To increase attendance, the Ministry of Culture announced the transformation in 2022 of 150 places belonging to it to make them screening rooms with an entrance ticket at 20 dirhams. But the project has been postponed until 2024, officially due to the delay in material imports from China. “We don’t know anything about the schedule or who will be in charge of managing these places. We are already having trouble finding projectionists, ”wonders Hassan Belkady, who points to the lack of training in exhibition trades.

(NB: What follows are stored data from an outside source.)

EMBL GEMs Bacillus campisalis SA2 6, a genome-scale metabolic model of Bacillus campisalis SA2 6: subsystems with one or two reactions
The model file names no subsystems; reactions are grouped by the subsystem or pathway that their identifiers have in BiGG, VMH, KEGG or MetaCyc.

Ubiquinone and other terpenoid-quinone biosynthesis
1. 2 succinyl 6 hydroxy 2 4 cyclohexadiene 1 carboxylate synthase (2S6HCCi), EC 2.2.1.9, 2.5.1.64, 4.1.1.71
   2-Oxoglutarate + H+ + Isochorismate → 2-Succinyl-6-hydroxy-2,4-cyclohexadiene-1-carboxylate + CO2 + Pyruvate  (cytosol)
   Genes: WP_046525630.1

Benzoate degradation
1. 3-oxoadipyl-CoA thiolase (3OXCOAT), EC 2.3.1.174
   CoA + 3-Oxoadipyl-CoA → Acetyl-CoA + Succinyl-CoA  (cytosol)
   Genes: WP_046523951.1 or WP_046524909.1 or WP_046526428.1

Vitamins & Cofactor Biosynthesis
1. [acyl-carrier-protein] phosphodiesterase (ACPpds), EC 3.1.4.14
   Acyl carrier protein + H2O → Apoprotein + H+ + Pantetheine 4'-phosphate  (cytosol)
   Genes: WP_046523864.1 or WP_046524647.1

Vitamins and Cofactor Biosynthesis
1. Acyl Carrier Protein Synthase (ACPS), EC 3.6.1.-
   CoA + H2O → 2 H+ + Pantetheine 4'-phosphate + Adenosine 3',5'-bisphosphate  (cytosol)
   Genes: WP_046524444.1
2. Phosphopantothenate-cysteine ligase (PPNCL), EC 6.3.2.5
   D-4'-Phosphopantothenate + CTP + L-Cysteine → N-((R)-4-Phosphopantothenoyl)-L-cysteine + CDP + H+ + Phosphate  (cytosol)
   Genes: WP_046522189.1

Propanoate metabolism
1. Acetyl-CoA synthase (propionate) (ACS2), EC 6.2.1.17
   ATP + CoA + Propionate (n-C3:0) → AMP + Propanoyl-CoA + Diphosphate  (cytosol)
   Genes: WP_046523489.1
2. Propionyl-CoA carboxylase (PPCOAC), EC 6.4.1.3
   ATP + Bicarbonate + Propanoyl-CoA → ADP + H+ + (S)-Methylmalonyl-CoA + Phosphate  (cytosol)
   Genes: WP_046524716.1 or WP_046526414.1 or (WP_046524713.1 and WP_046526414.1)

Alternate Carbon, Butanediol Metabolism
1. Acetoin dehydrogenase (ACTD2)
   CoA + NAD+ + R Acetoin → Acetaldehyde + Acetyl-CoA + H+ + NADH  (cytosol)
   Genes: WP_046523490.1 and WP_046523491.1 and WP_046523492.1

Pyruvate Met
1. Acylphosphatase (2) (ACYP_2), EC 3.6.1.7
   Acetyl phosphate + H2O → Acetate + H+ + Phosphate  (cytosol)
   Genes: WP_052948840.1

Nucleotides
1. Adenylate kinase (d form) (ADKd)
   DAMP + DATP ⇌ 2 DADP  (cytosol)
   Genes: WP_046524785.1
2. Sulfate adenylyltransferase (SADT), EC 2.7.7.4
   ATP + H+ + Sulfate → Adenosine 5'-phosphosulfate + Diphosphate  (cytosol)
   Genes: WP_046524762.1

Thiamine metabolism
1. 4 amino 5 hydroxymethyl 2 methylpyrimidine synthetase (AHMMPS)
   5-amino-1-(5-phospho-D-ribosyl)imidazole + 2 H+ → 4-Amino-5-hydroxymethyl-2-methylpyrimidine + Glycolaldehyde + Phosphate  (cytosol)
2. Thiaminase (TMN), EC 3.5.99.2
   H2O + Thiamin → 4-Amino-5-hydroxymethyl-2-methylpyrimidine + 4-Methyl-5-(2-hydroxyethyl)-thiazole + H+  (cytosol)
   Genes: WP_046524318.1

Purine metabolism (De novo)
1. Phosphoribosylaminoimidazole carboxylase  ATP dependent (AIRC1)
   5-amino-1-(5-phospho-D-ribosyl)imidazole + ATP + CO2 + H2O → 5-amino-1-(5-phospho-D-ribosyl)imidazole-4-carboxylate + ADP + 2 H+ + Phosphate  (cytosol)
   Genes: WP_046526057.1 and WP_046526058.1

Stickland Reaction
1. D-alanine transaminase (ALATA_D), EC 2.6.1.21
   2-Oxoglutarate + D-Alanine ⇌ D-Glutamate + Pyruvate  (cytosol)
   Genes: WP_046523511.1

Redox Metabolism
1. Aldehyde dehydrogenase  formaldehyde  NAD (ALDD1), EC 1.2.1.46
   Formaldehyde + H2O + NAD+ → Formate + 2 H+ + NADH  (cytosol)
   Genes: WP_046522543.1 or WP_046523938.1 or WP_046525502.1

Phenylalanine, tyrosine and tryptophan biosynthesis
1. Anthranilate synthase 2 (ANS2), EC 4.1.3.27
   Chorismate + Ammonium → Anthranilate + H+ + H2O + Pyruvate  (cytosol)
   Genes: WP_046523896.1 and WP_046523897.1

Alternate Carbon and Nitrogen source, Amines and Polyamines Metabolism
1. Betaine-aldehyde dehydrogenase (BETALDHy), EC 1.2.1.8
   Betaine aldehyde + H2O + NADP+ → Glycine betaine + 2 H+ + NADPH  (cytosol)
   Genes: WP_046523938.1 or WP_046525536.1
2. CHOLINE-SULFATASE-RXN (CHOLSH), EC 3.1.6.6
   H2O + Choline sulfate → Choline + H+ + Sulfate  (cytosol)
   Genes: WP_052948645.1

Aromatic Compounds Degradation, Toluene Pathway
1. Catechol 2 3 dioxygenase (CAT23DOX), EC 1.13.11.2
   O2 + Catechol → 2-Hydroxymuconate semialdehyde  (cytosol)
   Genes: WP_046522619.1
2. 2 hydroxymuconic semi aldehyde (HMSH), EC 3.7.1.9
   H2O + 2-Hydroxymuconate semialdehyde → Formate + 2 H+ + 2-Oxopent-4-enoate  (cytosol)
   Genes: WP_046525391.1

Cellulose Metabolism
1. Celluase (CELASE2)
   2 H2O + Cellulose (n=6 repeating units) → 3 Cellobiose  (cytosol)

Other Amino Acid Metabolism
1. Choline dehydrogenase (CHOLD), EC 1.1.1.1
   Choline + NAD+ → Betaine aldehyde + H+ + NADH  (cytosol)
   Genes: WP_046523152.1
2. D amino acid oxidase (DALAOX), EC 1.4.3.3
   D-Alanine + H2O + O2 → Hydrogen peroxide + Ammonium + Pyruvate  (cytosol)
   Genes: WP_046524670.1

What about, meanwhile, the dozens of cinemas that have closed in recent years? Hicham Falah, also general delegate of the Cinémathèque de Tanger, recommends continuing the experiences of buyouts by the authorities carried out in Agadir and Tangier. “Even if the law regulates the destruction of cinemas, the owners prefer to let them deteriorate, to the point that their demolition becomes a measure of public safety. »
For his part, Tarik Mounim pleads for a partnership between municipalities and civil society, like the Louxor cinema in Paris. “In Casablanca alone, there are about twenty classified cinemas. We must revive this heritage, “he warns. His dream: to reopen the Ciné-Palace in Marrakech, partially destroyed in 2018. Built in 1926, the place is a carbon copy of a legendary cinema: the Eden of the Lumière brothers, in La Ciotat.